**Excerpted records:**
==*==
Compound: tRNA containing N1-methylguanine
KEGG compound C04157
Also called: N1-Methylguanine in tRNA

Properties
Formula: C11H16N5O8P(C5H8O6PR)n(C5H8O6PR)n

Reactions
S-Adenosyl-L-methionine + tRNA guanine <=> S-Adenosyl-L-homocysteine + tRNA containing N1-methylguanine (R00597, EC 2.1.1.228)

Comment
Generic compound in reaction hierarchy
3'-adjacent to the anticodon (position 37) in tRNA
N1-Methylguanine in tRNA(Phe)

Cross-references
PubChem: 6841
virginiae butanolide type γ-butyrolactones biosynthesis

Organisms with evidence: Streptomyces virginiae, Streptomyces coelicolor A3(2)
Source: MetaCyc
The source copy stores no step order; order and directions below are inferred from shared metabolites.

Steps:
1. a medium-chain 3-oxoacyl-[acp] + glycerone phosphate => a 2-oxo-3-(phosphooxy)propyl 3-oxoalkanoate + a soluble holo-[acyl-carrier protein] (EC 2.3.1.277; RXN-18648)
   enzyme: 2-oxo-3-(phosphooxy)propyl 3-oxoalkanoate synthase [Streptomyces virginiae], encoded by barX (O24738)
   enzyme: 2-oxo-3-(phosphooxy)propyl 3-oxoalkanoate synthase [Streptomyces coelicolor], encoded by scbA (SCO6266)
2. a 2-oxo-3-(phosphooxy)propyl 3-oxoalkanoate + H2O => a 3-hydroxy-2-oxopropyl 3-oxoalkanoate + phosphate (EC 3.1.3.-; RXN-18651)
   no enzyme is linked to this step in the database
3. a 3-hydroxy-2-oxopropyl 3-oxoalkanoate => a 4-(hydroxymethyl)-3-(5-alkanoyl)-5H-furan-2-one + H2O (RXN-18652)
   no enzyme is linked to this step in the database
4. a 4-(hydroxymethyl)-3-(5-alkanoyl)-5H-furan-2-one + NADH + H+ => an A-factor type γ-butyrolactone + NAD+ (EC 1.3.1.M14; RXN-18650)
   enzyme: 4-(hydroxymethyl)-3-(alkanoyl)-5H-furan-2-one reductase [Streptomyces virginiae], encoded by barS2 (Q9LBV2)
5. an A-factor type γ-butyrolactone + NADPH + H+ => a VB type γ-butyrolactone + NADP+ (EC 1.1.1.413; RXN-18649)
   enzyme: (4R)-4-(hydroxymethyl)-3-(alkanoyl)oxolan-2-one reductase [Streptomyces virginiae], encoded by barS1 (Q9LBV3)

Genes (4): barX, scbA, barS2, barS1

Identifier: PWY-7881
Synonyms: virginiae butanolide type γ-butyrolactones biosynthesis
Pathway class: γ-butyrolactone biosynthesis
Expected taxonomic range: Actinomycetia
MNXR178981: TRANS-RXNAVI-26732.ce.brachyexp.CPD0-1048_CPD0-1048

Reaction: H(+) [side 1] + octyl alpha-D-glucose [side 1] + ADP [side 1] + phosphate [side 1] = octyl alpha-D-glucose [side 2] + ATP [side 1] + H2O [side 1]
Mass and charge balanced. Transport between compartments.
Compounds:
- H(+) (MNXM1; mnx:PROTON), H, charge 1, SMILES [H+]
- octyl alpha-D-glucose (MNXM20057; chebi:71630), C14H28O6, charge 0, SMILES CCCCCCCCO[C@H]1O[C@H](CO)[C@@H](O)[C@H](O)[C@H]1O
- ADP (MNXM40333; chebi:456216), C10H12N5O10P2, charge -3, SMILES NC1=NC=NC2=C1N=CN2[C@@H]1O[C@H](COP(=O)([O-])OP(=O)([O-])[O-])[C@@H](O)[C@H]1O
- phosphate (MNXM9; chebi:43474), HO4P, charge -2, SMILES [H]OP(=O)([O-])[O-]
- ATP (MNXM3; chebi:30616), C10H12N5O13P3, charge -4, SMILES NC1=NC=NC2=C1N=CN2[C@@H]1O[C@H](COP(=O)([O-])OP(=O)([O-])OP(=O)([O-])[O-])[C@@H](O)[C@H]1O
- H2O (WATER; mnx:WATER), H2O, charge 0, SMILES [H]O[H]

The same reaction in each source database:
- ModelSEED rxn29761 (TRANS-RXNAVI-26732.ce.brachyexp.CPD0-1048_CPD0-1048): H2O [inside] + ATP [inside] + Glcp-alpha-octyl [outside] = ADP [inside] + Phosphate [inside] + H+ [inside] + Glcp-alpha-octyl [inside]
MNXR150374: tetrahomomethionine,NADPH:oxygen oxidoreductase (N-hydroxylating, decarboxylating)

Reaction: CO2 + (E)-7-(methylsulfanyl)heptanal oxime + 2 NADP(+) + 3 H2O = 2 H(+) + L-tetrahomomethionine + 2 O2 + 2 NADPH
Mass and charge balanced.
EC numbers: 1.14.13.-

The same reaction in each source database:
- ModelSEED rxn14305 (tetrahomomethionine,NADPH:oxygen oxidoreductase (N-hydroxylating, decarboxylating); R08673; tetrahomomethionine,NADPH:oxygen oxidoreductase (N-hydroxylating,decarboxylating)): 2 NADPH + 2 O2 + 2 H+ + Tetrahomomethionine = 3 H2O + 2 NADP + CO2 + 7-Methylthioheptanaldoxime
- ModelSEED rxn27033 (RXNQT-4311.r; tetrahomomethionine,NADPH:oxygen oxidoreductase (N-hydroxylating, decarboxylating); tetrahomomethionine,NADPH:oxygen oxidoreductase (N-hydroxylating,decarboxylating)): 2 NADPH + 2 O2 + 2 H+ + Tetrahomomethionine = 3 H2O + 2 NADP + CO2 + 7-Methylthioheptanaldoxime
MNXR115054: methanol:5-hydroxybenzimidazolylcobamide Co-methyltransferase

Reaction: H(+) + 5-Hydroxybenzimidazolylcobamide + methanol = Co-Methyl-Co-5-hydroxybenzimidazolylcob(I)amide + H2O
Mass and charge balanced.
Compounds:
- H(+) (MNXM1; mnx:PROTON), H, charge 1, SMILES [H+]
- 5-Hydroxybenzimidazolylcobamide (MNXM729159; seedM:cpd02509), C60H82CoN13O15P, charge -3, SMILES CC1=C2N3C(=C(CCC(N)=O)[C@]2(C)CC(N)=O)C=C2[N+]4=C(C(C)=C5N6[C@@H]7[C@H](CC(N)=O)[C@@]5(C)CCC(=O)NC[C@@H](C)OP(=O)([O-])O[C@H]5[C@@H](O)[C@H](O[C@@H]5CO)[N+]5=CN(C8=CC([O-])=CC=C85)[Co-4]364[N+]3=C1[C@@H](CCC(N)=O)[C@](C)(CC(N)=O)[C@]73C)[C@@H](CCC(N)=O)C2(C)C
- methanol (MNXM729799; chebi:17790), CH4O, charge 0, SMILES [H]OC([H])([H])[H]
- Co-Methyl-Co-5-hydroxybenzimidazolylcob(I)amide (MNXM5684; seedM:cpd02842), C61H85CoN13O15P, charge -2, SMILES CC1=C2N3C(=C(CCC(N)=O)[C@]2(C)CC(N)=O)C=C2[N+]4=C(C(C)=C5N6[C@@H]7[C@H](CC(N)=O)[C@@]5(C)CCC(=O)NC[C@@H](C)OP(=O)([O-])O[C@H]5[C@@H](O)[C@H](O[C@@H]5CO)[N+]5=CN(C8=CC([O-])=CC=C85)[Co-3]364(C)[N+]3=C1[C@@H](CCC(N)=O)[C@](C)(CC(N)=O)[C@]73C)[C@@H](CCC(N)=O)C2(C)C
- H2O (WATER; mnx:WATER), H2O, charge 0, SMILES [H]O[H]
EC numbers: 2.1.1.90 (methanol--corrinoid protein Co-methyltransferase)

The same reaction in each source database:
- MetaCyc 2.1.1.90-RXN: methanol + Coalpha-[alpha-(5-hydroxybenzimidazolyl)]-cob(I)amide + H+ => Coalpha-[alpha-(5-hydroxybenzimidazolyl)]-Cobeta-methylcob(III)amide + H2O
- ModelSEED rxn03044 (methanol:5-hydroxybenzimidazolylcobamide Co-methyltransferase; 2.1.1.90-RXN.c; MT 1; Methanol:5-hydroxybenzimidazolylcobamide Co-methyltransferase; methanol cobalamin methyltransferase; methanol-5-hydroxybenzimidazolylcobamide Co-methyltransferase; methanol:5-hydroxybenzimidazolylcobamide methyltransferase): H+ + Methanol + 5-Hydroxybenzimidazolylcobamide = H2O + Co-Methyl-Co-5-hydroxybenzimidazolylcob(I)amide
GKAP1 (G kinase anchoring protein 1)
Signalling relations curated in SPIKE. Organism: Homo sapiens.

Interacts with: UBQLN4 (IP) [PMID 16713569]; HBP1 (Y2H) [PMID 16713569]; HGS (IP) [PMID 16189514, 16713569]; UBQLN1 (IP) [PMID 16713569]; FXR2 (IP) [PMID 16189514, 16713569]
TGFB can leave you breathless
TGF-β can leave you breathless. Bi-Feng Qian, et al. Curr Opin Pharmacol. ;9(4):454-461. PMC2730990, Figure 2

Following breach of the epithelial barrier of the airways by environmental allergens, particularly in genetically susceptible hosts, APC process the allergen and upon presentation to T cells initiate an immune response. Activation of Th2 cells represents the classic allergic pathway, but newly appreciated roles for Th17, Treg and likely Th9 populations confound dissection of the complex immunopathogenic events. Th2-derived cytokines, such as IL-4 and IL-13 influence eosinophil recruitment, mast cell activation, airway smooth muscle cell contraction and proliferation, goblet cell hyperplasia and mucus hypersecretion, monocyte/macrophage CD23 and class II MHC expression, and fibroblast matrix production. IL-5 coordinates eosinophil differentiation from progenitors. TGF-β, which orchestrates suppression of Th1 and Th2, in large part via Treg (TGF-β and IL-10) may exacerbate the response via Th17 commitment and generation of IL-17, which not only recruits and activates granulocytes, but also stimulates epithelial cells to release chemokines (CXCL1/CXCL6/CXCL8/CCL11eotaxin), inflammatory mediators (TNFα, IL-lβ, IL-6, GM-CSF, G-CSF), as well as mucins. Th2 activation of B cell IgE triggers FcεRI on mast cells and basophils that release large amounts of inflammatory mediators including histamine, proteases, cytokines and lipid mediators. Putative Th9 secretion of IL-9 together with eosinophil-derived IL-9 dictates IgE, mucus secretion and bronchial hyperresponsiveness. In this milieu, there may be inadequate incentive for recruitment and/or induction of Treg and failed suppression of the host response evoking tissue damage, aberrant repair, airway constriction, obstruction, and remodeling which can eventuate in compromised function.

Text mining of the figure suggests these Homo sapiens genes: APC, EOS, MBP
INSR (Homo sapiens): relations recorded in INOH
These relations were computed from reaction records, so a cited paper may support only one of the underlying steps. Where INOH names a whole class, such as kinases, every member is listed, tested or not.

INSR changes the state of AKT1 [PMID 8524413, 8617294, 8978681, 9065430, 9108028, 9109420 and 15 more]; AKT2 [PMID 8524413, 8978681, 9065430, 9109420, 12147684, 13678960 and 2 more]; AKT3 [PMID 13678960, 15996891, 16303314].
INSR controls phosphorylation of AKT1 [PMID 8524413, 8617294, 8978681, 9065430, 9108028, 9109420 and 14 more]; AKT2 [PMID 8524413, 8978681, 9065430, 9109420, 12147684, 15996891 and 1 more]; AKT3 [PMID 15996891, 16303314].
Models for selenocysteine incorporation

Organism: Plasmodium falciparum 3D7
Source: Malaria Parasite Metabolic Pathways (MPMP)

Proteins in the map:
- PF3D7_0309700: SECIS-binding protein 2, putative

Category: Biochemistry > Amino acid metabolism
# ICOS
Organism: Homo sapiens
Protein name: Inducible T-cell costimulator

Ligands in cell-cell communication lists:
1. ICOSLG (ICOS ligand): listed by CellChatDB (via LIANA), CellChatDB v2, CellPhoneDB v5, CellTalkDB, Cellinker (via LIANA), ConnectomeDB2025, ICELLNET (via LIANA), ICELLNET v2, LIANA consensus, LRdb, NicheNet v1, NicheNet v2, OmniPath ligrecextra, connectomeDB2020, iTALK; ICOS signalling; cell-cell contact; ligand-receptor; Checkpoint: B7; plasma membrane ligand; inferred from the human pair; stimulation; checkpoint; PMID 23954143, 14599850, 10617205, 10657606, 29879883, 21955433, 11956294, 33033255, 16951355, 11023515, 27559335, 25769613
2. TNF (Tumor necrosis factor): listed by CellPhoneDB (via LIANA), CellTalkDB, LIANA consensus, NicheNet v1; predicted; PMID 32103204
Organism: Pyrenophora tritici-repentis (strain Pt-1C-BFP) (Wheat tan spot fungus) (Drechslera tritici-repentis)

Sub-pathway: all-trans-phytoene from geranylgeranyl diphosphate
Step 1 of 1: Bifunctional lycopene cyclase/phytoene synthase, gene PTRG_07366, UniProt B2WAQ3, EC 5.5.1.19, 2.5.1.32
  all-trans-lycopene = gamma-carotene [RHEA:32219]
  gamma-carotene = all-trans-beta-carotene [RHEA:32239]
  2 (2E,6E,10E)-geranylgeranyl diphosphate => 15-cis-phytoene + 2 diphosphate [RHEA:34475]
  2 (2E,6E,10E)-geranylgeranyl diphosphate => (1R,2R,3R)-prephytoene diphosphate + diphosphate [RHEA:22296]
  (1R,2R,3R)-prephytoene diphosphate => 15-cis-phytoene + diphosphate [RHEA:34479]
  Location: Membrane; Multi-pass membrane protein
  Evidence for the pathway: by similarity

Pathway: phytoene biosynthesis (carotenoid biosynthesis) in Pyrenophora tritici-repentis (strain Pt-1C-BFP) (Wheat tan spot fungus) (Drechslera tritici-repentis).
Reaction: 5,10-Methylenetetrahydrofolate + dUMP + FADH2 <-> dTMP + FAD + 5,6,7,8-Tetrahydrofolate (SABIO-RK)
Organism: Acidiphilium cryptum (strain JF-5)

Sub-pathway: L-glutamate 5-semialdehyde from L-glutamate
Step 2 of 2: Gamma-glutamyl phosphate reductase, gene proA (Acry_1548), UniProt A5FYS4, EC 1.2.1.41
  L-glutamate 5-semialdehyde + phosphate + NADP(+) = L-glutamyl 5-phosphate + NADPH + H(+) [RHEA:19541]
  Location: Cytoplasm
  Evidence for the pathway: by sequence model

Pathway: L-proline biosynthesis (amino-acid biosynthesis) in Acidiphilium cryptum (strain JF-5).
==*==
**Assignment:** Read the listing above, then copy every line that includes the string "alpha".

**Response:**
Reaction: H(+) [side 1] + octyl alpha-D-glucose [side 1] + ADP [side 1] + phosphate [side 1] = octyl alpha-D-glucose [side 2] + ATP [side 1] + H2O [side 1]
- octyl alpha-D-glucose (MNXM20057; chebi:71630), C14H28O6, charge 0, SMILES CCCCCCCCO[C@H]1O[C@H](CO)[C@@H](O)[C@H](O)[C@H]1O
- ModelSEED rxn29761 (TRANS-RXNAVI-26732.ce.brachyexp.CPD0-1048_CPD0-1048): H2O [inside] + ATP [inside] + Glcp-alpha-octyl [outside] = ADP [inside] + Phosphate [inside] + H+ [inside] + Glcp-alpha-octyl [inside]
- MetaCyc 2.1.1.90-RXN: methanol + Coalpha-[alpha-(5-hydroxybenzimidazolyl)]-cob(I)amide + H+ => Coalpha-[alpha-(5-hydroxybenzimidazolyl)]-Cobeta-methylcob(III)amide + H2O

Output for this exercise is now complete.